*** EXERCISE DATA Section Begins ***
# Biosynthesis of cofactors - Thiobacillus denitrificans (part 1 of 2)
KEGG pathway tbd01240
Organism: Thiobacillus denitrificans (Prokaryotes > Bacteria > Betaproteobacteria > Thiobacillus)
Class: Pathway map

Heme biosynthesis, plants and bacteria, glutamate => heme (module M00121, complete in this genome):
1. L-Glutamate => L-Glutamyl-tRNA(Glu). tRNA(Glu) + L-Glutamate + ATP <=> L-Glutamyl-tRNA(Glu) + Diphosphate + AMP (R05578, EC 6.1.1.17). Catalysed by glutamyl-tRNA synthetase: Tbd_1734.
2. L-Glutamyl-tRNA(Glu) => (S)-4-Amino-5-oxopentanoate. L-Glutamyl-tRNA(Glu) + NADPH + H+ <=> (S)-4-Amino-5-oxopentanoate + tRNA(Glu) + NADP+ (R04109, EC 1.2.1.70). Catalysed by glutamyl-tRNA reductase: Tbd_2492.
3. (S)-4-Amino-5-oxopentanoate => 5-Aminolevulinate. 5-Aminolevulinate <=> (S)-4-Amino-5-oxopentanoate (R02272, EC 5.4.3.8). Catalysed by glutamate-1-semialdehyde 2,1-aminomutase: Tbd_2557.
4. 5-Aminolevulinate => Porphobilinogen. 2 5-Aminolevulinate <=> Porphobilinogen + 2 H2O (R00036, EC 4.2.1.24). Catalysed by porphobilinogen synthase: Tbd_0189.
5. Porphobilinogen => Hydroxymethylbilane. 4 Porphobilinogen + H2O <=> Hydroxymethylbilane + 4 Ammonia (R00084, EC 2.5.1.61). Catalysed by hydroxymethylbilane synthase: Tbd_2568.
6. Hydroxymethylbilane => Uroporphyrinogen III. Hydroxymethylbilane <=> Uroporphyrinogen III + H2O (R03165, EC 4.2.1.75). Catalysed by uroporphyrinogen-III synthase: Tbd_2567.
7. Uroporphyrinogen III => Coproporphyrinogen III. Uroporphyrinogen III <=> Coproporphyrinogen III + 4 CO2 (R03197, EC 4.1.1.37). Catalysed by uroporphyrinogen decarboxylase: Tbd_2779.
8. Coproporphyrinogen III => Protoporphyrinogen IX. Coproporphyrinogen III + Oxygen <=> Protoporphyrinogen IX + 2 CO2 + 2 H2O (R03220, EC 1.3.3.3). Catalysed by coproporphyrinogen III oxidase: Tbd_2461. Alternatively: Coproporphyrinogen III + 2 S-Adenosyl-L-methionine <=> Protoporphyrinogen IX + 2 CO2 + 2 L-Methionine + 2 5'-Deoxyadenosine (R06895, EC 1.3.98.3). Catalysed by oxygen-independent coproporphyrinogen III oxidase: Tbd_0635.
9. Protoporphyrinogen IX => Protoporphyrin. Protoporphyrinogen IX + 3 Acceptor <=> Protoporphyrin + 3 Reduced acceptor (R12605, EC 1.3.99.-). Catalysed by protoporphyrinogen IX oxidase: Tbd_2425.
10. Protoporphyrin => Heme. Protoporphyrin + Fe2+ <=> Heme + 2 H+ (R00310, EC 4.98.1.1). Catalysed by protoporphyrin/coproporphyrin ferrochelatase: Tbd_2033.

Cobalamin biosynthesis, cobyrinate a,c-diamide => cobalamin (module M00122, complete in this genome):
1. Cob(II)yrinate a,c diamide => Adenosyl cobyrinate a,c diamide. 2 ATP + 2 Cob(II)yrinate a,c diamide + [Reduced NADPH---hemoprotein reductase] <=> 2 Triphosphate + 2 Adenosyl cobyrinate a,c diamide + [Oxidized NADPH---hemoprotein reductase] (R12184, EC 2.5.1.17). Catalysed by cob(I)alamin adenosyltransferase: Tbd_2718.
2. Adenosyl cobyrinate a,c diamide => Adenosyl cobyrinate hexaamide. Adenosyl cobyrinate a,c diamide + 4 L-Glutamine + 4 ATP + 4 H2O <=> Adenosyl cobyrinate hexaamide + 4 L-Glutamate + 4 Orthophosphate + 4 ADP (R05225, EC 6.3.5.10). Catalysed by adenosylcobyric acid synthase: Tbd_2714.
3. Adenosyl cobyrinate hexaamide => Adenosyl cobinamide. ATP + Adenosyl cobyrinate hexaamide + (R)-1-Aminopropan-2-ol <=> ADP + Orthophosphate + Adenosyl cobinamide (R07302, EC 6.3.1.10). Catalysed by cobalamin biosynthesis protein CobC: Tbd_2715; adenosylcobinamide-phosphate synthase: Tbd_1044, Tbd_2716.
4. Adenosyl cobinamide => Adenosyl cobinamide phosphate. Adenosyl cobinamide + ATP <=> Adenosyl cobinamide phosphate + ADP (R05221, EC 2.7.1.156). Catalysed by adenosylcobinamide kinase / adenosylcobinamide-phosphate guanylyltransferase: Tbd_2713. Alternatively: Adenosyl cobinamide + GTP <=> Adenosyl cobinamide phosphate + GDP (R06558, EC 2.7.1.156). Catalysed by adenosylcobinamide kinase / adenosylcobinamide-phosphate guanylyltransferase: Tbd_2713.
Alternative to steps 3-4: Adenosyl cobyrinate hexaamide => Adenosyl cobinamide phosphate. Adenosyl cobyrinate hexaamide + D-1-Aminopropan-2-ol O-phosphate + ATP <=> Adenosyl cobinamide phosphate + ADP + Orthophosphate (R06529, EC 6.3.1.10). Catalysed by cobalamin biosynthesis protein CobC: Tbd_2715; adenosylcobinamide-phosphate synthase: Tbd_1044, Tbd_2716.
5. Adenosyl cobinamide phosphate => Adenosine-GDP-cobinamide. Adenosyl cobinamide phosphate + GTP <=> Adenosine-GDP-cobinamide + Diphosphate (R05222, EC 2.7.7.62). Catalysed by adenosylcobinamide kinase / adenosylcobinamide-phosphate guanylyltransferase: Tbd_2713.
6. New starting compound: Dimethylbenzimidazole => N1-(5-Phospho-alpha-D-ribosyl)-5,6-dimethylbenzimidazole. Nicotinate D-ribonucleotide + Dimethylbenzimidazole <=> Nicotinate + N1-(5-Phospho-alpha-D-ribosyl)-5,6-dimethylbenzimidazole + H+ (R04148, EC 2.4.2.21). Catalysed by nicotinate-nucleotide--dimethylbenzimidazole phosphoribosyltransferase: Tbd_2712.
7. N1-(5-Phospho-alpha-D-ribosyl)-5,6-dimethylbenzimidazole => alpha-Ribazole. N1-(5-Phospho-alpha-D-ribosyl)-5,6-dimethylbenzimidazole + H2O <=> alpha-Ribazole + Orthophosphate (R04594, EC 3.1.3.73). Catalysed by alpha-ribazole phosphatase: Tbd_1121, Tbd_2711.
8. Adenosine-GDP-cobinamide + alpha-Ribazole => Cobamide coenzyme. Cobamide coenzyme + GMP <=> Adenosine-GDP-cobinamide + alpha-Ribazole (R05223, EC 2.7.8.26). Catalysed by adenosylcobinamide-GDP ribazoletransferase: Tbd_2710.

Pimeloyl-ACP biosynthesis, BioC-BioH pathway, malonyl-ACP => pimeloyl-ACP (module M00572, complete in this genome):
1. Malonyl-[acyl-carrier protein] => Malonyl-[acp] methyl ester. S-Adenosyl-L-methionine + Malonyl-[acyl-carrier protein] <=> S-Adenosyl-L-homocysteine + Malonyl-[acp] methyl ester (R09543, EC 2.1.1.197). Catalysed by malonyl-CoA O-methyltransferase: Tbd_0322.
2. Malonyl-[acp] methyl ester => 3-Ketoglutaryl-[acp] methyl ester. Malonyl-[acp] methyl ester + Malonyl-[acyl-carrier protein] <=> 3-Ketoglutaryl-[acp] methyl ester + CO2 + Acyl-carrier protein (R10115, EC 2.3.1.179, 2.3.1.41). Catalysed by 3-oxoacyl-[acyl-carrier-protein] synthase I: Tbd_2753; 3-oxoacyl-[acyl-carrier-protein] synthase II: Tbd_1547.
3. 3-Ketoglutaryl-[acp] methyl ester => 3-Hydroxyglutaryl-[acp] methyl ester. 3-Ketoglutaryl-[acp] methyl ester + NADPH + H+ <=> 3-Hydroxyglutaryl-[acp] methyl ester + NADP+ (R10116, EC 1.1.1.100). Catalysed by 3-oxoacyl-[acyl-carrier protein] reductase: Tbd_1549, Tbd_2756.
4. 3-Hydroxyglutaryl-[acp] methyl ester => Enoylglutaryl-[acp] methyl ester. 3-Hydroxyglutaryl-[acp] methyl ester <=> Enoylglutaryl-[acp] methyl ester + H2O (R10117, EC 4.2.1.59). Catalysed by 3-hydroxyacyl-[acyl-carrier-protein] dehydratase: Tbd_0796, Tbd_2747.
5. Enoylglutaryl-[acp] methyl ester => Glutaryl-[acp] methyl ester. Enoylglutaryl-[acp] methyl ester + NADPH + H+ <=> Glutaryl-[acp] methyl ester + NADP+ (R10118, EC 1.3.1.10). Catalysed by enoyl-[acyl-carrier protein] reductase I: Tbd_1672.
6. Glutaryl-[acp] methyl ester => 3-Ketopimeloyl-[acp] methyl ester. Glutaryl-[acp] methyl ester + Malonyl-[acyl-carrier protein] <=> 3-Ketopimeloyl-[acp] methyl ester + CO2 + Acyl-carrier protein (R10119, EC 2.3.1.179, 2.3.1.41). Catalysed by 3-oxoacyl-[acyl-carrier-protein] synthase I: Tbd_2753; 3-oxoacyl-[acyl-carrier-protein] synthase II: Tbd_1547.
7. 3-Ketopimeloyl-[acp] methyl ester => 3-Hydroxypimeloyl-[acp] methyl ester. 3-Ketopimeloyl-[acp] methyl ester + NADPH + H+ <=> 3-Hydroxypimeloyl-[acp] methyl ester + NADP+ (R10120, EC 1.1.1.100). Catalysed by 3-oxoacyl-[acyl-carrier protein] reductase: Tbd_1549, Tbd_2756.
8. 3-Hydroxypimeloyl-[acp] methyl ester => Enoylpimeloyl-[acp] methyl ester. 3-Hydroxypimeloyl-[acp] methyl ester <=> Enoylpimeloyl-[acp] methyl ester + H2O (R10121, EC 4.2.1.59). Catalysed by 3-hydroxyacyl-[acyl-carrier-protein] dehydratase: Tbd_0796, Tbd_2747.
9. Enoylpimeloyl-[acp] methyl ester => Pimeloyl-[acyl-carrier protein] methyl ester. Enoylpimeloyl-[acp] methyl ester + NADPH + H+ <=> Pimeloyl-[acyl-carrier protein] methyl ester + NADP+ (R10122, EC 1.3.1.10). Catalysed by enoyl-[acyl-carrier protein] reductase I: Tbd_1672.
10. Pimeloyl-[acyl-carrier protein] methyl ester => Pimeloyl-[acyl-carrier protein]. Pimeloyl-[acyl-carrier protein] methyl ester + H2O <=> Pimeloyl-[acyl-carrier protein] + Methanol (R09725, EC 3.1.1.85). Catalysed by pimeloyl-[acyl-carrier protein] methyl ester esterase: Tbd_0321.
*** EXERCISE DATA Section Ends ***
▶ _TASK BRIEF_
Beginning at the first line of the data above, retype each line until you reach the line containing "4. 5-Aminolevulinate =>", and include that one too. Add nothing else.

▶ _ANSWER TO THIS EXERCISE_
# Biosynthesis of cofactors - Thiobacillus denitrificans (part 1 of 2)
KEGG pathway tbd01240
Organism: Thiobacillus denitrificans (Prokaryotes > Bacteria > Betaproteobacteria > Thiobacillus)
Class: Pathway map

Heme biosynthesis, plants and bacteria, glutamate => heme (module M00121, complete in this genome):
1. L-Glutamate => L-Glutamyl-tRNA(Glu). tRNA(Glu) + L-Glutamate + ATP <=> L-Glutamyl-tRNA(Glu) + Diphosphate + AMP (R05578, EC 6.1.1.17). Catalysed by glutamyl-tRNA synthetase: Tbd_1734.
2. L-Glutamyl-tRNA(Glu) => (S)-4-Amino-5-oxopentanoate. L-Glutamyl-tRNA(Glu) + NADPH + H+ <=> (S)-4-Amino-5-oxopentanoate + tRNA(Glu) + NADP+ (R04109, EC 1.2.1.70). Catalysed by glutamyl-tRNA reductase: Tbd_2492.
3. (S)-4-Amino-5-oxopentanoate => 5-Aminolevulinate. 5-Aminolevulinate <=> (S)-4-Amino-5-oxopentanoate (R02272, EC 5.4.3.8). Catalysed by glutamate-1-semialdehyde 2,1-aminomutase: Tbd_2557.
4. 5-Aminolevulinate => Porphobilinogen. 2 5-Aminolevulinate <=> Porphobilinogen + 2 H2O (R00036, EC 4.2.1.24). Catalysed by porphobilinogen synthase: Tbd_0189.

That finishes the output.